Читать «...Но еще ночь» онлайн - страница 239

Карен Араевич Свасьян

В университетские годы удалось избежать приема в комсомол, а позже в институтские, когда замдиректора Экмалян (он стал им при Хачикяне и остался при Товмасяне) буквально поставил себе целью вогнать меня, несмотря на мою незабиваемость, в комсомольскую лузу, я отбрыкивался, ссылаясь на возраст и на то, что умру со стыда, если вдруг придется проходить вместе с малолетками собеседование в райкоме. Проскочить удалось не только мимо комсомольской Сциллы, но и мимо партийной Харибды, куда меня, удивляясь, что я не прошу об этом сам, хотели столкнуть уже после докторской. Я делал свирепое, несгибаемое лицо молодогвардейца Кошевого, испепеляющего взглядом палачей (случаю было угодно свести меня однажды, совсем еще молодого, с ним — говорю об актере, — уже изрядно подряхлевшим, где-то под Туапсе, где я, после крепкого принятия на грудь и к его неподдельному восторгу, воспроизводил ему его же предсмертную позу из фильма двадцатилетней давности), итак, я входил в роль, добро на которую получил однажды от самого — говорю об актере — оригинала, и объяснял вечному Экмаляну, что чувствую себя идеологически не совсем готовым, не вполне, так сказать, созревшим головой и нутром для принятия столь судьбоносного (это слово и теперь слышится мне в брежневской артикуляции) решения.

Иными словами, в раскладе: «рано-поздно» , я задерживался «между» , останавливая по-фаустовски это прекрасное мгновение: уже-поздно для комсомола, еще рано для партии. Экмалян поражался моему легкомыслию, корчил страшные гримасы, удлиняя лицо до неузнаваемости, срывался на фальцет, из которого потом долго не мог попасть в свою обычную тесситуру, но не давил, — надо полагать, из номенклатурно-номиналистических соображений, потому что негоже было кандидату философских наук (каковым он был тогда) давить на доктора, разве что пожимая плечами и пуская петуха в ответ на его несолидность.

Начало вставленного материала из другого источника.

EMBL GEMs Rufibacter roseus CCM 8621: Arginine and proline metabolism
Organism: Rufibacter roseus CCM 8621
31 reactions and 27 genes.
The model file names no subsystems; reactions are grouped by the subsystem or pathway that their identifiers have in BiGG, VMH, KEGG or MetaCyc.

1. Acetylornithine deacetylase, EC 3.5.1.16
   N2-Acetyl-L-ornithine + H2O => Acetate + Ornithine  (cytosol)
   Genes: WP_066617586.1

2. Ornithine carbamoyltransferase, EC 2.1.3.3
   Carbamoyl phosphate + Ornithine <=> L-Citrulline + H+ + Phosphate  (cytosol)
   Genes: WP_066617581.1

3. Argininosuccinate synthase, EC 6.3.4.5
   L-Aspartate + ATP + L-Citrulline => AMP + N(omega)-(L-Arginino)succinate + H+ + Diphosphate  (cytosol)
   Genes: WP_066617565.1

4. Argininosuccinate lyase, EC 4.3.2.1
   N(omega)-(L-Arginino)succinate <=> L-Arginine + Fumarate  (cytosol)
   Genes: WP_066617587.1

5. Arginine decarboxylase, EC 4.1.1.19
   L-Arginine + H+ => Agmatine + CO2  (cytosol)
   Genes: WP_066616876.1

6. Agmatinase, EC 3.5.3.11
   Agmatine + H2O => Putrescine + Urea  (cytosol)
   Genes: WP_082882995.1

7. Putrescine Transaminase, EC 2.6.1.82
   2-Oxoglutarate + Putrescine => 4-Aminobutanal + L-Glutamate  (cytosol)
   Genes: WP_066621541.1

8. Aminobutyraldehyde dehydrogenase, EC 1.2.1.3
   4-Aminobutanal + H2O + Nicotinamide adenine dinucleotide => 4-Aminobutanoate + 2 H+ + Nicotinamide adenine dinucleotide - reduced  (cytosol)
   Genes: WP_066624126.1

9. 4-aminobutyrate transaminase, EC 2.6.1.19
   4-Aminobutanoate + 2-Oxoglutarate => L-Glutamate + Succinic semialdehyde  (cytosol)
   Genes: WP_066616293.1

10. N-acetylglutamate synthase, EC 2.3.1.1
   Acetyl-CoA + L-Glutamate => N-Acetyl-L-glutamate + Coenzyme A + H+  (cytosol)
   Genes: WP_066615310.1

11. Acetylglutamate kinase, EC 2.7.2.8
   N-Acetyl-L-glutamate + ATP => N-Acetyl-L-glutamyl 5-phosphate + ADP  (cytosol)
   Genes: WP_066617583.1

12. N-acetyl-g-glutamyl-phosphate reductase, EC 1.2.1.38
   N-Acetyl-L-glutamate 5-semialdehyde + Nicotinamide adenine dinucleotide phosphate + Phosphate <=> N-Acetyl-L-glutamyl 5-phosphate + H+ + Nicotinamide adenine dinucleotide phosphate - reduced  (cytosol)
   Genes: WP_066617568.1

13. Acetylornithine transaminase, EC 2.6.1.11
   N2-Acetyl-L-ornithine + 2-Oxoglutarate <=> N-Acetyl-L-glutamate 5-semialdehyde + L-Glutamate  (cytosol)
   Genes: WP_066617570.1 or WP_066621541.1

14. N-acetylornithine deacetylase
   N-Acetyl-L-glutamate 5-semialdehyde + H2O => Acetate + L-Glutamate 5-semialdehyde  (cytosol)
   Genes: WP_066617586.1

15. L-glutamate 5-semialdehyde dehydratase (spontaneous)
   L-Glutamate 5-semialdehyde => 1-Pyrroline-5-carboxylate + H+ + H2O  (cytosol)
   Genes: spontaneous

16. 1-pyrroline-5-carboxylate dehydrogenase, EC 1.5.1.12
   1-Pyrroline-5-carboxylate + 2 H2O + Nicotinamide adenine dinucleotide => L-Glutamate + H+ + Nicotinamide adenine dinucleotide - reduced  (cytosol)
   Genes: WP_066615403.1 or WP_066616457.1 or WP_066618573.1

17. Glutamate 5-kinase, EC 2.7.2.11
   ATP + L-Glutamate => ADP + L-Glutamate 5-phosphate  (cytosol)
   Genes: WP_066620763.1

18. Glutamate-5-semialdehyde dehydrogenase, EC 1.2.1.41
   L-Glutamate 5-phosphate + H+ + Nicotinamide adenine dinucleotide phosphate - reduced => L-Glutamate 5-semialdehyde + Nicotinamide adenine dinucleotide phosphate + Phosphate  (cytosol)
   Genes: WP_066620766.1

19. Pyrroline-5-carboxylate reductase, EC 1.5.1.2
   1-Pyrroline-5-carboxylate + 2 H+ + Nicotinamide adenine dinucleotide phosphate - reduced => Nicotinamide adenine dinucleotide phosphate + L-Proline  (cytosol)
   Genes: WP_066618269.1

20. Proline dehydrogenase, EC 1.5.99.8
   Flavin adenine dinucleotide oxidized + L-Proline => 1-Pyrroline-5-carboxylate + Flavin adenine dinucleotide reduced + H+  (cytosol)
   Genes: WP_066618573.1

21. Pyrroline-5-carboxylate reductase(nadh), EC 1.5.99.8
   1-Pyrroline-5-carboxylate + 2 H+ + Nicotinamide adenine dinucleotide - reduced => Nicotinamide adenine dinucleotide + L-Proline  (cytosol)
   Genes: WP_066618269.1

22. Succinate-semialdehyde dehydrogenase (NAD), EC 1.2.1.24
   H2O + Nicotinamide adenine dinucleotide + Succinic semialdehyde => 2 H+ + Nicotinamide adenine dinucleotide - reduced + Succinate  (cytosol)
   Genes: WP_066616752.1

23. Succinate-semialdehyde dehydrogenase (NADP), EC 1.2.1.79
   H2O + Nicotinamide adenine dinucleotide phosphate + Succinic semialdehyde => 2 H+ + Nicotinamide adenine dinucleotide phosphate - reduced + Succinate  (cytosol)
   Genes: WP_066616752.1

24. Spermidine synthase, EC 2.5.1.16
   S-Adenosylmethioninamine + Putrescine => 5-Methylthioadenosine + H+ + Spermidine  (cytosol)
   Genes: WP_066620668.1

25. Methylthioadenosine nucleosidase, EC 3.2.2.9
   5-Methylthioadenosine + H2O => 5-Methylthio-D-ribose + Adenine  (cytosol)

26. Glutathionylspermidine synthetase, EC 6.3.1.8, 6.3.1.9
   ATP + Reduced glutathione + Spermidine => ADP + Glutathionylspermidine + H+ + Phosphate  (cytosol)
   Genes: WP_066616844.1

27. Glutathionylspermidine amidase, EC 3.5.1.-, 3.5.1.78
   Glutathionylspermidine + H2O => Reduced glutathione + Spermidine  (cytosol)
   Genes: WP_066616844.1

28. Ornithine transaminase, EC 2.6.1.13
   2-Oxoglutarate + Ornithine => L-Glutamate + L-Glutamate 5-semialdehyde  (cytosol)
   Genes: WP_066621541.1

29. Adenosylmethionine decarboxylase, EC 4.1.1.50
   S-Adenosyl-L-methionine + H+ => S-Adenosylmethioninamine + CO2  (cytosol)

30. Aminopeptidase (pro-gly)
   H2O + L-Prolinylglycine => Glycine + L-Proline  (cytosol)
   Genes: WP_066616969.1 or WP_066621236.1 or WP_066624277.1

31. Carbamoyl-phosphate synthase (glutamine-hydrolysing), EC 6.3.5.5
   2 ATP + L-Glutamine + H2O + Bicarbonate => 2 ADP + Carbamoyl phosphate + L-Glutamate + 2 H+ + Phosphate  (cytosol)
   Genes: WP_066617922.1 or WP_066623748.1 or (WP_066617922.1 and WP_066623748.1)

Короче, в том, что я, не пошедший в своей советскости дальше пионерства и всю жизнь остававшийся «ненашим» (причем «ненашим» как для советских, так и для антисоветских), стал доктором и профессором философии, немалая доля вины лежала на директоре Товмасяне, сумевшем-таки — в моем случае — взять сторону личных симпатий, вопреки всем воющим сиренам и аварийным сигналам учения, которое на протяжении бесконечно долгих семидесяти четырех лет было всесильным, потому что верным, а верным, потому что всесильным.

4.

В Степане Суреновиче Товмасяне удивляла способность сохранять каменность выражения, даже когда ему должно было быть очень смешно. Не то, чтобы он вообще не смеялся. Просто он лучше других владел лицом, фасадом лица, а уж что творилось за фасадом, об этом приходилось догадываться. Подобно заключенным у Солженицына, которые могли спать с открытыми глазами, он мог смеяться, сохраняя абсолютную невозмутимость. Я помню, как однажды сидел у него в кабинете, когда дверь вдруг открыла библиотекарша Татьяна Самсоновна и дрожащим голосом произнесла: «Степан Суренович, Брежнев умер!» На его вопрос: «Кто сказал?», она среагировала моментально: «Радио Амалии».